A médica afirma que os critérios para avaliação da necessidade de internação de uma gestante com a doença são os mesmos aplicados para um adulto. A internação pode ser necessária caso a paciente esteja sintomática (falta de ar, febre alta).
“A internação também pode ser necessária para investigação da gravidade do oligoâmnio [baixo volume do líquido amniótico]. O que causou esse efeito? Algum problema de saúde? Complicações da doença clínica da covid-19? A internação dependerá da idade gestacional da paciente, e do seu quadro clínico.”
O que dizem os hospitais
Procurada pelo UOL, a Casa de Saúde de Santos afirmou que março foi o período mais crítico da pandemia e, por conta disso, todas as unidades do hospital estavam com lotação máxima de leitos, impedindo a realização de internações.

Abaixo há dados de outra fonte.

Organism: Homo sapiens

Regulation collected from pathway and interaction resources:
PRKCA (Protein kinase C alpha type) inhibits [this gene product] [HPRD, NetworKIN, PhosphoPoint, PhosphoSite, SIGNOR, iPTMnet, phosphoELM; PMID 9341188, 17570479, 934118, 11313922]
PRMT8 (Protein arginine N-methyltransferase 8) acts on [this gene product] [HINT, dbPTM; PMID 18320585, 33961781, 11278906]
BTK (Tyrosine-protein kinase BTK) acts on [this gene product] [HPRD, PhosphoPoint, SPIKE; PMID 9201297, 16713569]
EIF2AK4 (eIF-2-alpha kinase GCN2) acts on [this gene product] [PhosphoPoint, SPIKE; PMID 16189514, 17145710]
MAPK11 (Mitogen-activated protein kinase 11) acts on [this gene product] [PhosphoSite, SIGNOR, iPTMnet; PMID 19076070, 33293370]
MATK (Megakaryocyte-associated tyrosine-protein kinase) acts on [this gene product] [HPRD, PhosphoPoint, SPIKE; PMID 16189514, 16713569]
PTK2B (Protein-tyrosine kinase 2-beta) acts on [this gene product] [HPRD, PhosphoPoint, SPIKE; PMID 10322114, 16713569]
SF1 (Splicing factor 1) inhibits [this gene product] [HPRD, Lit-BM-17, SIGNOR, SPIKE; PMID 9660765, 16713569]
SNRPC (U1 small nuclear ribonucleoprotein C) inhibits [this gene product] [HPRD, Lit-BM-17, SPIKE, Wang; PMID 10827180, 16713569]
TAF1 (Transcription initiation factor TFIID subunit 1) acts on [this gene product] [HPRD, PhosphoPoint, SPIKE; PMID 9488465, 16713569]
ATR (Serine/threonine-protein kinase ATR) acts on [this gene product] [PhosphoSite, SPIKE, iPTMnet; PMID 17478428]
MAPK1 (Mitogen-activated protein kinase 1) acts on [this gene product] [PhosphoSite, SIGNOR, iPTMnet; PMID 19076070]
MAPK14 (Mitogen-activated protein kinase 14) acts on [this gene product] [PhosphoSite, SIGNOR, iPTMnet; PMID 19076070]
MAPK3 (Mitogen-activated protein kinase 3) acts on [this gene product] [PhosphoSite, SIGNOR, iPTMnet; PMID 19076070]
PRKCB (Protein kinase C beta type) inhibits [this gene product] [HPRD, PhosphoSite, SIGNOR, iPTMnet, phosphoELM; PMID 9341188]
Signalling regulators without a cited paper, each acts on [this gene product]: ATM, MAPK8, SRC [PhosphoSite, iPTMnet]; PRKCD, PRKCE, PRKCG [HPRD, PhosphoSite, phosphoELM]
FOXP3 (Forkhead box protein P3) regulates transcription of [this gene product] [HTRIdb; PMID 20554955]
hsa-let-7a targets the mRNA of [this gene product] [miRTarBase; PMID 21853155]
Phosphorylation at Thr79 by MAPK14 [PhosphoSite, SIGNOR; PMID 19076070]; MAPK11 [PhosphoSite, SIGNOR; PMID 19076070]; MAPK3 [PhosphoSite, SIGNOR; PMID 19076070]; MAPK1 [PhosphoSite, SIGNOR; PMID 19076070]; MAPK8 [PhosphoSite]; ATR [PhosphoSite]; ATM [PhosphoSite]
Phosphorylation at Ser266 by PRKCA [HPRD, KEA, PhosphoSite, SIGNOR; PMID 17570479, 934118, 9341188]; PRKCB [SIGNOR; PMID 9341188]
Phosphorylation at Ser272 by PRKCA [HPRD, PhosphoSite, phosphoELM]; PRKCB [HPRD, PhosphoSite, phosphoELM]; PRKCG [HPRD, PhosphoSite, phosphoELM]; PRKCD [HPRD, PhosphoSite, phosphoELM]; PRKCE [HPRD, PhosphoSite, phosphoELM]
Phosphorylation at Tyr278 by SRC [PhosphoSite]
Phosphorylation at Tyr284 by SRC [PhosphoSite]
Methylation at Arg490 by PRMT8 [dbPTM; PMID 11278906, 18320585]
Methylation at Arg572 by PRMT8 [dbPTM; PMID 11278906, 18320585]
Methylation at Arg596 by PRMT8 [dbPTM; PMID 11278906, 18320585]
Methylation at Arg603 by PRMT8 [dbPTM; PMID 11278906, 18320585]
Methylation at Arg607 by PRMT8 [dbPTM; PMID 11278906, 18320585]
Binding partners, no direction known: ACTL6A [HPRD, SPIKE; PMID 16189514, 16713569]; AGT [HPRD, SPIKE; PMID 16189514, 16713569]; ATN1 [HPRD, Lit-BM-17, SPIKE; PMID 16713569, 24999758]; ATPAF2 [HINT, IntAct; PMID 25910212, 25416956, 31515488]; ATXN3 [HPRD, IntAct, SPIKE; PMID 16713569, 32814053]; BAD [HPRD, SPIKE; PMID 16189514, 16713569]; BARD1 [HPRD, Lit-BM-17, SPIKE; PMID 12183411, 16713569]; BNIP3L [HPRD, SPIKE; PMID 16189514, 16713569]; C11orf16 [HPRD, SPIKE; PMID 16189514, 16713569]; CCDC7 [HPRD, SPIKE; PMID 16189514, 16713569]; CCDC91 [HPRD, SPIKE; PMID 16189514, 17145710]; CD177 [HPRD, SPIKE; PMID 16189514, 17145710]; CEACAM5 [HPRD, SPIKE; PMID 16189514, 16713569]; CETP [HPRD, SPIKE; PMID 16189514, 16713569]; CFDP1 [HPRD, SPIKE; PMID 16189514, 16713569]; CNST [HPRD, SPIKE; PMID 16189514, 17145710]; CPSF6 [HPRD, SPIKE; PMID 16189514, 16713569]; CPSF7 [HPRD, SPIKE; PMID 16189514, 16713569]; CREBBP [BioGRID, HINT, HPRD, SPIKE; PMID 12459554, 32238831, 16713569]; CUEDC2 [HPRD, SPIKE; PMID 16189514, 16713569]; CXADR [HPRD, SPIKE; PMID 16189514, 16713569]; DFFA [HPRD, SPIKE; PMID 16189514, 16713569]; DMRTB1 [HPRD, SPIKE; PMID 16189514, 16713569]; DNAJB3 [HPRD, SPIKE; PMID 16189514]; DYNLL2 [HPRD, SPIKE; PMID 16189514, 16713569]; ELAVL3 [HPRD, SPIKE; PMID 16189514, 16713569]; ELAVL4 [HPRD, SPIKE; PMID 16189514, 16713569]; EP300 [HINT, Lit-BM-17; PMID 18509338, 21988832, 24999758]; ERCC5 [HPRD, SPIKE; PMID 16713569]; [this gene product] [HINT, HPRD, Lit-BM-17; PMID 23975937, 14534527, 21988832, 24999758]
Binding partners, no direction known: EZH2 [InnateDB, Lit-BM-17; PMID 24457600, 20211142]; FAM131C [HPRD, SPIKE; PMID 16189514, 17145710]; FASN [HPRD, SPIKE; PMID 16189514, 16713569]; FUS [HINT, Lit-BM-17; PMID 23975937, 21988832, 24999758]; GNPDA1 [HPRD, SPIKE; PMID 16189514, 16713569]; GPBP1L1 [HPRD, SPIKE; PMID 16189514, 17145710]; HBP1 [HPRD, SPIKE; PMID 16713569]; HERPUD1 [HPRD, SPIKE; PMID 16189514, 16713569]; HMGA1 [HPRD, SPIKE; PMID 16189514, 16713569]; HSPA2 [HPRD, SPIKE; PMID 16713569]; JUN [BioGRID, HINT; PMID 14550555, 25609649]; KCNMB1 [HPRD, SPIKE; PMID 16189514, 16713569]; KEL [HPRD, SPIKE; PMID 16189514, 16713569]; KHDRBS2 [HPRD, SPIKE; PMID 16189514, 16713569]; KRR1 [HPRD, SPIKE; PMID 16189514, 16713569]; LILRA3 [HPRD, SPIKE; PMID 16189514, 16713569]; MAGEA11 [HPRD, SPIKE; PMID 16189514, 16713569]; MAPK1IP1L [HPRD, IntAct, SPIKE; PMID 16189514, 21988832, 25416956, 16713569]; MDFI [HPRD, SPIKE; PMID 16189514, 16713569]; MNS1 [HPRD, SPIKE; PMID 16189514, 17145710]; MRPS18B [HPRD, InnateDB, SPIKE; PMID 16189514, 16713569]; MSC [HPRD, SPIKE; PMID 16189514, 16713569]; MTCP1 [HPRD, SPIKE; PMID 16189514, 16713569]; MTMR9 [HPRD, SPIKE; PMID 16189514, 16713569]; MVK [HPRD, SPIKE; PMID 16189514, 16713569]; MYL6 [HPRD, SPIKE; PMID 16189514, 16713569]; MYO1F [HPRD, SPIKE; PMID 16189514, 16713569]; MYOZ2 [HPRD, SPIKE; PMID 16189514, 16713569]; NBPF3 [HPRD, SPIKE; PMID 16189514, 17145710]; NDRG1 [HPRD, SPIKE; PMID 17220478, 17145710]
Binding partners, no direction known: NDUFB1 [HPRD, SPIKE; PMID 16189514, 16713569]; NDUFV1 [HPRD, SPIKE; PMID 16189514, 16713569]; NINL [HPRD, SPIKE; PMID 16189514]; NLE1 [HPRD, SPIKE; PMID 16189514, 16713569]; NPPB [HPRD, SPIKE; PMID 16189514, 16713569]; NSUN4 [HPRD, SPIKE; PMID 16189514, 16713569]; NTNG2 [HPRD, SPIKE; PMID 16189514, 16713569]; PCBP1 [HPRD, SPIKE; PMID 16713569]; PDHX [HPRD, SPIKE; PMID 16189514, 16713569]; PGLS [HPRD, SPIKE; PMID 16189514, 16713569]; PLSCR1 [HPRD, IntAct, SPIKE; PMID 16189514, 25416956, 16713569]; POU4F1 [HPRD, Lit-BM-17, SPIKE; PMID 12432261, 16713569]; PRMT1 [HINT, Lit-BM-17; PMID 16879614, 18320585, 23455924]; PRTFDC1 [HPRD, SPIKE; PMID 16189514, 16713569]; PRUNE2 [HPRD, SPIKE; PMID 16189514, 17145710]; RAB37 [HPRD, SPIKE; PMID 16189514, 16713569]; RAD23A [HPRD, SPIKE; PMID 16189514, 16713569]; RALYL [HPRD, SPIKE; PMID 16189514]; RASL11B [HPRD, SPIKE; PMID 16189514, 16713569]; RASSF1 [Lit-BM-17, SPIKE; PMID 18347058]; RBPMS [HPRD, SPIKE; PMID 16189514, 16713569]; RHOXF2 [HPRD, SPIKE; PMID 16189514]; RMND5B [HPRD, SPIKE; PMID 16189514, 17145710]; RNF183 [HPRD, SPIKE; PMID 16189514, 16713569]; RPL31 [HPRD, SPIKE; PMID 16189514, 16713569]; RPS15A [HPRD, SPIKE; PMID 16189514, 16713569]; SALL2 [HPRD, SPIKE; PMID 16189514, 16713569]; SERP2 [HPRD, SPIKE; PMID 16189514, 17145710]; SLC1A1 [HPRD, SPIKE; PMID 16189514, 16713569]; SLC22A24 [HPRD, SPIKE; PMID 16189514]
Binding partners, no direction known: SMAD1 [HPRD, SPIKE; PMID 15231748, 16713569]; SMAD4 [HPRD, IntAct, SPIKE; PMID 16189514, 29892012, 31515488, 16713569]; SSBP2 [HPRD, SPIKE; PMID 16189514, 16713569]; STRAP [NetPath, SPIKE; PMID 17108118]; SUV39H2 [HPRD, SPIKE; PMID 16189514, 16713569]; SUZ12 [InnateDB, Lit-BM-17; PMID 24457600, 20211142]; TMSB4Y [HPRD, SPIKE; PMID 16189514, 16713569]; TPGS2 [HPRD, SPIKE; PMID 16189514, 17145710]; TRIM37 [HPRD, SPIKE; PMID 16189514, 16713569]; TRPV5 [HPRD, SPIKE, TRIP; PMID 16189514, 16713569]; TSPAN3 [HPRD, SPIKE; PMID 16189514, 16713569]; TULP2 [HPRD, SPIKE; PMID 16189514, 16713569]; USP7 [HPRD, SPIKE; PMID 16713569]; VPS72 [HPRD, SPIKE; PMID 16189514, 16713569]; WBP4 [DOMINO, SPIKE; PMID 16055720]; WDR37 [HPRD, SPIKE; PMID 16189514, 16713569]; WWP1 [HPRD, SPIKE; PMID 16189514, 16713569]; WWP2 [HPRD, SPIKE; PMID 16189514, 16713569]; YY1AP1 [HPRD, SPIKE; PMID 16189514, 16713569]; ZDHHC3 [HPRD, SPIKE; PMID 16189514, 16713569]; ZNF165 [HPRD, InnateDB, SPIKE; PMID 16189514, 16713569]

Intercellular roles and location: intracellular, plasma membrane
NetPath pathways: Transforming growth factor beta (TGF-beta) receptor

Target: EWSR1
Identifier: Q01844
Protein name: RNA-binding protein EWS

“À época, avisos chegaram a ser colocados nas portas das unidades, informando sobre a gravidade da situação. Em alguns casos, os pacientes que eram atendidos pela triagem assinavam termos dando ciência de que, mesmo que fossem atendidos em consulta, não poderiam ser internados por causa da falta de leitos.”
Em nota, o hospital Ana Costa informou que Sarah esteve internada entre 2 a 12 de abril. “Na ocasião, a paciente recebeu tratamento baseado nos protocolos clínicos mais indicados para o seu quadro de saúde, garantindo sua segurança e recuperação. A instituição reforça que segue integralmente mobilizada para fazer frente à pandemia da COVID-19.”
Por nota, a diretoria clínica do Hospital Santo Expedito informou que não fornece informações de pacientes.
A diretoria do Hospital São Lucas informou, por e-mail, que o caso está sendo analisado junto às coordenações de Ginecologia e Obstetrícia e Clínica Médica do hospital.